[SUPPLIED MATERIAL Boundary: Start]

superpathway of guanosine nucleotides degradation (plants)

Organisms with evidence: Camellia sinensis, Catharanthus roseus, Glycine max, Lupinus luteus, Solanum tuberosum, Arabidopsis thaliana
Source: PlantCyc 17.0

Reactions in order:
[guanosine nucleotides degradation II]
1. GMP + H2O => guanosine + phosphate (EC 3.1.3.5; RXN-7609)
   enzyme: 5'-nucleotidase [Solanum tuberosum], gene not recorded; activated by Cu2+, Mg2+; inhibited by adenosine (noncompetitive), Pb2+, phosphate, 3',5'-cyclic GMP (competitive), cyclic-AMP (competitive), Cd2+; evidence: PMID 235999. Note: The potato 5'-nucleotidase has a wide range of substrate specificity. Among those tested, 5'-GMP, 5'-AMP, 3'-AMP, and 5'-IMP are all comparatively good substrates, whereas, ADP, ATP, 2'-AMP and 3'-GMP are poor substrates. In general, purine nucleotides are better substrates than pyrimidine nucleotides. The enzyme is activated by a wide variety of divalent cations. With 5'-GMP as substrate, the effectiveness of activation was Mg2+ > Cu2+, Co2+ > Zn2+ > Fe2+ > Mn2+ > Ni2+. The reaction products, nucleosides and phosphate, are inhibitory. The enzyme is competitively inhibited by cyclic nucleotides. The Ki for cAMP is 3.4 uM, and 0.8 uM for cGMP.
2. guanosine + H2O => D-ribofuranose + guanine (EC 3.2.2.1; RXN0-366)
   enzyme: guanosine nucleosidase [Lupinus luteus], gene not recorded. Note: A partially purified purine nucleosidase from yellow lupin had hydrolytic activity towards inosine, adenosine, guanosine and xanthosine. The highest enzymatic specificity was towards inosine.
3. H+ + H2O + guanine => xanthine + ammonium (EC 3.5.4.3; GUANINE-DEAMINASE-RXN)
   enzyme: guanine deaminase [Camellia sinensis], gene not recorded; inhibited by Zn2+. Note: Guanosine deaminase and guanine deaminase were partially purified from tea leaves. The activity of guanosine deaminase is about 28 times higher than that of guanine deaminase, and that the Km of guanosine deaminase for guanosine is lower than that of guanine deaminase for guanine. These indicate that the conversion of guanosine to xanthosine proceeds faster than the conversion of guanine to xanthine.
4. xanthine + NAD+ + H2O <=> urate + NADH + H+ (EC 1.17.1.4; RXN0-901)
   enzyme: xanthine dehydrogenase [Glycine max], gene not recorded; evidence: PMID 6960807
   enzyme: xanthine dehydrogenase [Arabidopsis thaliana], encoded by AT4G34890; inhibited by allopurinol, potassium cyanide, p-hydroxymercuribenzoate. Note: Arabidopsis has two xanthine dehydrogenase genes, AtXDH1 and AtXDH2 that are tandemly duplicated and highly homologous. Both genes are ubiquitously expressed, with AtXDH1 showing altered transcript level in response to aging, senescence, salt and cold stress, and ABA treatment. Both proteins contain a N-terminal domain for binding of two iron-sulfur clusters of the [2Fe-2S] type, followed by a FAD/NAD binding domain, and a C-terminal Moco binding domain. Heterologous expression and characterization of AtXDH1 indicated it is a strict dehydrogenase, not an oxidase. NAD+ but not molecular oxygen acted as the electron acceptor. The enzyme efficiently catalyzes the oxidation of both hypoxanthine and xanthine.
   enzyme: xanthine dehydrogenase [Arabidopsis thaliana], encoded by AT4G34890. Note: Arabidopsis has two xanthine dehydrogenase genes, AtXDH1 (At4G34890) and AtXDH2 (At4G34900) that are tandemly duplicated and highly homologous. Both genes are ubiquitously expressed, with AtXDH1 showing altered transcript level in response to aging, senescence, salt and cold stress, and ABA treatment. Both proteins contain a N-terminal domain for binding of two iron-sulfur clusters of the [2Fe-2S] type, followed by a FAD/NAD binding domain, and a C-terminal Moco binding domain. Heterologous expression and characterization of AtXDH1 indicated it is a strict dehydrogenase, not an oxidase. NAD+ but not molecular oxygen acted as the electron acceptor. The enzyme efficiently catalyzes the oxidation of both hypoxanthine and xanthine.
[guanosine nucleotides degradation I]
5. H+ + H2O + guanosine => ammonium + xanthosine (EC 3.5.4.15; GUANOSINE-DEAMINASE-RXN)
   enzyme: guanosine deaminase [Camellia sinensis], gene not recorded; inhibited by Pb2+, p-chloromercuribenzoate, Zn2+, Cd2+, Cu2+. Note: Guanosine deaminase and guanine deaminase were partially purified from tea leaves. The activity of guanosine deaminase is about 28 times higher than that of guanine deaminase, and that the Km of guanosine deaminase for guanosine is lower than that of guanine deaminase for guanine. These indicate that the conversion of guanosine to xanthosine proceeds faster than the conversion of guanine to xanthine.
   follows step 1
6. xanthosine + H2O => D-ribofuranose + xanthine (EC 3.2.2.1; RXN0-363)
   enzyme: xanthosine nucleosidase [Arabidopsis thaliana], encoded by URH1 (AT2G36310); evidence: PMID 21235647, 19293370. Note: Uridine ribohydrolase, a critical enzyme for uridine degradation, has only been recently cloned from Arabidopsis An in vitro assay with the recombinant protein revealed that uridine is the preferred substrate CITS: [19293370]|.. xanthosine was also somewhat favored with a maximal catalytic activity only about 6-fold lower than for uridine. Inosine was hydrolyzed at a much lower rate, and adenosine was even less effective as a substrate. NSH1/URH1 can also act on methyluridine. Cytidine was not metabolized as a substrate. Arabidopsis NSH1 over-expression mutants have an increased capability to degrade imported uridine. miRNA- repressed mutants had decreased ability to degrade uridine.
   enzyme: xanthosine nucleosidase [Lupinus luteus], gene not recorded. Note: A partially purified purine nucleosidase from yellow lupin had hydrolytic activity towards inosine, adenosine, guanosine and xanthosine. The highest enzymatic specificity was towards inosine.

Genes (2): AT4G34890, URH1

Identifier: PWY-6595
Pathway class: Guanosine Nucleotide Degradation
Part of: purine nucleotides degradation I (plants)
Sub-pathways: guanosine nucleotides degradation II; guanosine nucleotides degradation I
Linked pathways: urate -> urate conversion to allantoin I
Expected taxonomic range: Embryophyta
References: PMID 14726515, 14725335

Summary:
In most plants, purine nucleotides are completely degraded to CO2 and ammonia via the ureides (S)-(+)-allantoin and allantoate. This degradation proceeds via the intermediates xanthine and urate. The initial step of GMP degradation is the conversion of GMP to guanosine, which can be degraded to xanthine in two ways (via guanine or xanthosine) depending on the order in which a deaminase and a nucleosidase act. Studies in tea leaves and cultured Catharanthus roseus cells showed that guanosine deaminase activity was much higher than that of guanine deaminase. It indicates the degradation pathway of GMP via xanthosine is likely to be the major route in this plant. However, the guanosine deaminase enzymatic activity has not been reported from other sources. Regardless of the exact steps leading to its formation, xanthine is converted to urate by xanthine dehydrogenase [PMID 14726515], and the latter is converted to (S)-(+)-allantoin as described in urate conversion to allantoin I. The plant pathway is very similar to that found in mammals. However, mammals do not have the enzyme guanosine deaminase (EC 3.5.4.15) [PMID 14725335] (see purine nucleotides degradation II (aerobic)).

[SUPPLIED MATERIAL Boundary: End]

A complete and exact reproduction of the data is needed.

superpathway of guanosine nucleotides degradation (plants)

Organisms with evidence: Camellia sinensis, Catharanthus roseus, Glycine max, Lupinus luteus, Solanum tuberosum, Arabidopsis thaliana
Source: PlantCyc 17.0

Reactions in order:
[guanosine nucleotides degradation II]
1. GMP + H2O => guanosine + phosphate (EC 3.1.3.5; RXN-7609)
   enzyme: 5'-nucleotidase [Solanum tuberosum], gene not recorded; activated by Cu2+, Mg2+; inhibited by adenosine (noncompetitive), Pb2+, phosphate, 3',5'-cyclic GMP (competitive), cyclic-AMP (competitive), Cd2+; evidence: PMID 235999. Note: The potato 5'-nucleotidase has a wide range of substrate specificity. Among those tested, 5'-GMP, 5'-AMP, 3'-AMP, and 5'-IMP are all comparatively good substrates, whereas, ADP, ATP, 2'-AMP and 3'-GMP are poor substrates. In general, purine nucleotides are better substrates than pyrimidine nucleotides. The enzyme is activated by a wide variety of divalent cations. With 5'-GMP as substrate, the effectiveness of activation was Mg2+ > Cu2+, Co2+ > Zn2+ > Fe2+ > Mn2+ > Ni2+. The reaction products, nucleosides and phosphate, are inhibitory. The enzyme is competitively inhibited by cyclic nucleotides. The Ki for cAMP is 3.4 uM, and 0.8 uM for cGMP.
2. guanosine + H2O => D-ribofuranose + guanine (EC 3.2.2.1; RXN0-366)
   enzyme: guanosine nucleosidase [Lupinus luteus], gene not recorded. Note: A partially purified purine nucleosidase from yellow lupin had hydrolytic activity towards inosine, adenosine, guanosine and xanthosine. The highest enzymatic specificity was towards inosine.
3. H+ + H2O + guanine => xanthine + ammonium (EC 3.5.4.3; GUANINE-DEAMINASE-RXN)
   enzyme: guanine deaminase [Camellia sinensis], gene not recorded; inhibited by Zn2+. Note: Guanosine deaminase and guanine deaminase were partially purified from tea leaves. The activity of guanosine deaminase is about 28 times higher than that of guanine deaminase, and that the Km of guanosine deaminase for guanosine is lower than that of guanine deaminase for guanine. These indicate that the conversion of guanosine to xanthosine proceeds faster than the conversion of guanine to xanthine.
4. xanthine + NAD+ + H2O <=> urate + NADH + H+ (EC 1.17.1.4; RXN0-901)
   enzyme: xanthine dehydrogenase [Glycine max], gene not recorded; evidence: PMID 6960807
   enzyme: xanthine dehydrogenase [Arabidopsis thaliana], encoded by AT4G34890; inhibited by allopurinol, potassium cyanide, p-hydroxymercuribenzoate. Note: Arabidopsis has two xanthine dehydrogenase genes, AtXDH1 and AtXDH2 that are tandemly duplicated and highly homologous. Both genes are ubiquitously expressed, with AtXDH1 showing altered transcript level in response to aging, senescence, salt and cold stress, and ABA treatment. Both proteins contain a N-terminal domain for binding of two iron-sulfur clusters of the [2Fe-2S] type, followed by a FAD/NAD binding domain, and a C-terminal Moco binding domain. Heterologous expression and characterization of AtXDH1 indicated it is a strict dehydrogenase, not an oxidase. NAD+ but not molecular oxygen acted as the electron acceptor. The enzyme efficiently catalyzes the oxidation of both hypoxanthine and xanthine.
   enzyme: xanthine dehydrogenase [Arabidopsis thaliana], encoded by AT4G34890. Note: Arabidopsis has two xanthine dehydrogenase genes, AtXDH1 (At4G34890) and AtXDH2 (At4G34900) that are tandemly duplicated and highly homologous. Both genes are ubiquitously expressed, with AtXDH1 showing altered transcript level in response to aging, senescence, salt and cold stress, and ABA treatment. Both proteins contain a N-terminal domain for binding of two iron-sulfur clusters of the [2Fe-2S] type, followed by a FAD/NAD binding domain, and a C-terminal Moco binding domain. Heterologous expression and characterization of AtXDH1 indicated it is a strict dehydrogenase, not an oxidase. NAD+ but not molecular oxygen acted as the electron acceptor. The enzyme efficiently catalyzes the oxidation of both hypoxanthine and xanthine.
[guanosine nucleotides degradation I]
5. H+ + H2O + guanosine => ammonium + xanthosine (EC 3.5.4.15; GUANOSINE-DEAMINASE-RXN)
   enzyme: guanosine deaminase [Camellia sinensis], gene not recorded; inhibited by Pb2+, p-chloromercuribenzoate, Zn2+, Cd2+, Cu2+. Note: Guanosine deaminase and guanine deaminase were partially purified from tea leaves. The activity of guanosine deaminase is about 28 times higher than that of guanine deaminase, and that the Km of guanosine deaminase for guanosine is lower than that of guanine deaminase for guanine. These indicate that the conversion of guanosine to xanthosine proceeds faster than the conversion of guanine to xanthine.
   follows step 1
6. xanthosine + H2O => D-ribofuranose + xanthine (EC 3.2.2.1; RXN0-363)
   enzyme: xanthosine nucleosidase [Arabidopsis thaliana], encoded by URH1 (AT2G36310); evidence: PMID 21235647, 19293370. Note: Uridine ribohydrolase, a critical enzyme for uridine degradation, has only been recently cloned from Arabidopsis An in vitro assay with the recombinant protein revealed that uridine is the preferred substrate CITS: [19293370]|.. xanthosine was also somewhat favored with a maximal catalytic activity only about 6-fold lower than for uridine. Inosine was hydrolyzed at a much lower rate, and adenosine was even less effective as a substrate. NSH1/URH1 can also act on methyluridine. Cytidine was not metabolized as a substrate. Arabidopsis NSH1 over-expression mutants have an increased capability to degrade imported uridine. miRNA- repressed mutants had decreased ability to degrade uridine.
   enzyme: xanthosine nucleosidase [Lupinus luteus], gene not recorded. Note: A partially purified purine nucleosidase from yellow lupin had hydrolytic activity towards inosine, adenosine, guanosine and xanthosine. The highest enzymatic specificity was towards inosine.

Genes (2): AT4G34890, URH1

Identifier: PWY-6595
Pathway class: Guanosine Nucleotide Degradation
Part of: purine nucleotides degradation I (plants)
Sub-pathways: guanosine nucleotides degradation II; guanosine nucleotides degradation I
Linked pathways: urate -> urate conversion to allantoin I
Expected taxonomic range: Embryophyta
References: PMID 14726515, 14725335

Summary:
In most plants, purine nucleotides are completely degraded to CO2 and ammonia via the ureides (S)-(+)-allantoin and allantoate. This degradation proceeds via the intermediates xanthine and urate. The initial step of GMP degradation is the conversion of GMP to guanosine, which can be degraded to xanthine in two ways (via guanine or xanthosine) depending on the order in which a deaminase and a nucleosidase act. Studies in tea leaves and cultured Catharanthus roseus cells showed that guanosine deaminase activity was much higher than that of guanine deaminase. It indicates the degradation pathway of GMP via xanthosine is likely to be the major route in this plant. However, the guanosine deaminase enzymatic activity has not been reported from other sources. Regardless of the exact steps leading to its formation, xanthine is converted to urate by xanthine dehydrogenase [PMID 14726515], and the latter is converted to (S)-(+)-allantoin as described in urate conversion to allantoin I. The plant pathway is very similar to that found in mammals. However, mammals do not have the enzyme guanosine deaminase (EC 3.5.4.15) [PMID 14725335] (see purine nucleotides degradation II (aerobic)).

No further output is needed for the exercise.